-- Records for this task follows --

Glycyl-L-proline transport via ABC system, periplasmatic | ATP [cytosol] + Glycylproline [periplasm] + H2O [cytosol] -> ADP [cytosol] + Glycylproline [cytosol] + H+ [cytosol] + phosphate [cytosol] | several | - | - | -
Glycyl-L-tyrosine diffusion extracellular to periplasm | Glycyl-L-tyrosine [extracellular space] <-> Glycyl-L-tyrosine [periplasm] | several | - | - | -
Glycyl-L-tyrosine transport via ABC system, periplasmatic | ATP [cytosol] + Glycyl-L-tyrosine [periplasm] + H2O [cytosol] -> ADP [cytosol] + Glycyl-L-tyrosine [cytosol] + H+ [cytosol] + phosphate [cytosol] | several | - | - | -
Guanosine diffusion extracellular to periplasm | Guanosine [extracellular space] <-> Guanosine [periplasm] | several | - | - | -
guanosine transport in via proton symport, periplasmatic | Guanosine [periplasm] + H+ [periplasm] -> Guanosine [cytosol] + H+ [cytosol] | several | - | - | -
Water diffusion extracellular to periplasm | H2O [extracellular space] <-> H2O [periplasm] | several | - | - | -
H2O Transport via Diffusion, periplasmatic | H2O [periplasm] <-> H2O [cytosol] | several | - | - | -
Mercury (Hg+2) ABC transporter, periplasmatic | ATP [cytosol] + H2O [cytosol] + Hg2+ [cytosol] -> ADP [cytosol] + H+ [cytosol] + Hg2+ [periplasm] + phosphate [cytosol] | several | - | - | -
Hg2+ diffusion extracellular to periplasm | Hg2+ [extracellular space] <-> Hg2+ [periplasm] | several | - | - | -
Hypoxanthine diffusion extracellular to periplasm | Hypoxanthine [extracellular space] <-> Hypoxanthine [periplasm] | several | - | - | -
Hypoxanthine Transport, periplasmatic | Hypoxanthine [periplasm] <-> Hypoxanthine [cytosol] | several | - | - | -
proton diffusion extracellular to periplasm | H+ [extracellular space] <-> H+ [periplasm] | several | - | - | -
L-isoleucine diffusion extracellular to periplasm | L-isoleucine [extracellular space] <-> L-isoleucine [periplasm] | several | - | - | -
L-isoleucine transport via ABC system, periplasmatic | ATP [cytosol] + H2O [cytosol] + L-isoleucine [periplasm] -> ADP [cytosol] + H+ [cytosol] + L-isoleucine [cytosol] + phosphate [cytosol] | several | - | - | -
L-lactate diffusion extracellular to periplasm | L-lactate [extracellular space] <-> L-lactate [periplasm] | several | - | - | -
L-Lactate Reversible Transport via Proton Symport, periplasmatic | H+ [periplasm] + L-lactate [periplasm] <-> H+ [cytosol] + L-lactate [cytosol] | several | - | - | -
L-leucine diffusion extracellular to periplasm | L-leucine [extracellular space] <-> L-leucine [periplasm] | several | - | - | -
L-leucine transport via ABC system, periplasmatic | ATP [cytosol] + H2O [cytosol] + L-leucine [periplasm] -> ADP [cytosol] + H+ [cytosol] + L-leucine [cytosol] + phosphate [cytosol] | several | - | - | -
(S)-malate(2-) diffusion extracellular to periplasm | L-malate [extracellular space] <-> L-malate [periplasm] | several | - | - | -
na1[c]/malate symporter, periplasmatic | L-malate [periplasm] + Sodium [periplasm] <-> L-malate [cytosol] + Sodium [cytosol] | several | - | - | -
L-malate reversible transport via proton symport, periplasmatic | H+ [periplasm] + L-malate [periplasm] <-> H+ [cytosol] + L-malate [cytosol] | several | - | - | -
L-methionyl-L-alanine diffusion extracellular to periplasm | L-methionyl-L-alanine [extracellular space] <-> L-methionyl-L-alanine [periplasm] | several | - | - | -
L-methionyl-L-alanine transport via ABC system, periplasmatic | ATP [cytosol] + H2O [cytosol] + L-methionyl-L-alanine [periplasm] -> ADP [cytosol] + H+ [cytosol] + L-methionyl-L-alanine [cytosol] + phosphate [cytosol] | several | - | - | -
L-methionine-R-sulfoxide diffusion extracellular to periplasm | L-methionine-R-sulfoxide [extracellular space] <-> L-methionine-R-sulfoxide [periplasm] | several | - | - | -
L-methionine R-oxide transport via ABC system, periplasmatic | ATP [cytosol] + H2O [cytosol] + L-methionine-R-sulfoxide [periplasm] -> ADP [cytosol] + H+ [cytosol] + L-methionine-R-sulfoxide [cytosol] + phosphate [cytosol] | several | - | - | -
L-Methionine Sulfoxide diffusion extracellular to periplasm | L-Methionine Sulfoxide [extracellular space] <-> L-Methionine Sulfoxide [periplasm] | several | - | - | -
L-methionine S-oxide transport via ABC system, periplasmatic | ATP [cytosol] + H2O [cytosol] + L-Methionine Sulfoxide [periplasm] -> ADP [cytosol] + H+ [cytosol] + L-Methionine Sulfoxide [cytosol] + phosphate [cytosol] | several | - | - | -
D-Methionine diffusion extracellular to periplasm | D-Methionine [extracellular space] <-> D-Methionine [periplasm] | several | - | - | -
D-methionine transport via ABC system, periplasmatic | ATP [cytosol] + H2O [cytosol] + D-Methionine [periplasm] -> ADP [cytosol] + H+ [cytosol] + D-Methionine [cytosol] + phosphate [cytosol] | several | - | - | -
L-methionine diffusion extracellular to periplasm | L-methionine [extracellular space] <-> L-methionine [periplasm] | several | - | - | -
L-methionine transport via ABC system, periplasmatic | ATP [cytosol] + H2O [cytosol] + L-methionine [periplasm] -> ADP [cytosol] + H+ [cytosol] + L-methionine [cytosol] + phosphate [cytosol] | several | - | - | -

-- Records for this task concluded --
-- Records for this task follows --

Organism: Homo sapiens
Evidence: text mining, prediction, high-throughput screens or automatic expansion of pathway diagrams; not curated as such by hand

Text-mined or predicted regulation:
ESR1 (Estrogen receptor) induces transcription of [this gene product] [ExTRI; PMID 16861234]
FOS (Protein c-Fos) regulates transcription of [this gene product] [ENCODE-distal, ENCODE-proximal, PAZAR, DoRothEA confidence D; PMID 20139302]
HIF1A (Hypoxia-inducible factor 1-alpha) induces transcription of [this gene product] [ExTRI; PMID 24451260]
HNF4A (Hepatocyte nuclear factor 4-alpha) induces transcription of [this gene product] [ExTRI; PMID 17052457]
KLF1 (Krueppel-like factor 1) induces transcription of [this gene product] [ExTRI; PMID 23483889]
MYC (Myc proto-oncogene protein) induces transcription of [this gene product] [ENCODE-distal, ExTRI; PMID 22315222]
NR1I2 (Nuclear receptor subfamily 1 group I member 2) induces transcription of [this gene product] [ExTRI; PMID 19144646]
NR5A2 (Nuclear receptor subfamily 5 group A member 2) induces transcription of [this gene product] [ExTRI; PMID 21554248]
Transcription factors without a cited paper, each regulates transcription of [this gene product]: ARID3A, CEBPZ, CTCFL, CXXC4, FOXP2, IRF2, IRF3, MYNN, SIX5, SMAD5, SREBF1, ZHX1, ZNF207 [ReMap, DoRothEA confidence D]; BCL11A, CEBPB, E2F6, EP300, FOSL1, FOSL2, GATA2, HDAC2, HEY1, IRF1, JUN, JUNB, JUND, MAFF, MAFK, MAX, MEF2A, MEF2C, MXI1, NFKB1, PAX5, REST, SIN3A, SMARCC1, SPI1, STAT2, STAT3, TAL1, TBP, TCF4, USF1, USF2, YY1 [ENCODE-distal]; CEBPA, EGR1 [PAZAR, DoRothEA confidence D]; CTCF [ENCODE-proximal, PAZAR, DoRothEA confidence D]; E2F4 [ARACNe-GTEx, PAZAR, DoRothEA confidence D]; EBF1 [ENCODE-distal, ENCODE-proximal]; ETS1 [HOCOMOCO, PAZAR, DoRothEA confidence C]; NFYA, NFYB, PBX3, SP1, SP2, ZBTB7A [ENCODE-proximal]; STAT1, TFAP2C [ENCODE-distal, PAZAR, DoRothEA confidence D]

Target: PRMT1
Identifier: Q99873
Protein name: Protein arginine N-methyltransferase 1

-- Records for this task concluded --

Work to be completed: Print exactly the lines above from the one with "Glycyl-L-proline transport via" to the one with "Glycyl-L-tyrosine diffusion extracellular", including both.

Result of this exercise:
Glycyl-L-proline transport via ABC system, periplasmatic | ATP [cytosol] + Glycylproline [periplasm] + H2O [cytosol] -> ADP [cytosol] + Glycylproline [cytosol] + H+ [cytosol] + phosphate [cytosol] | several | - | - | -
Glycyl-L-tyrosine diffusion extracellular to periplasm | Glycyl-L-tyrosine [extracellular space] <-> Glycyl-L-tyrosine [periplasm] | several | - | - | -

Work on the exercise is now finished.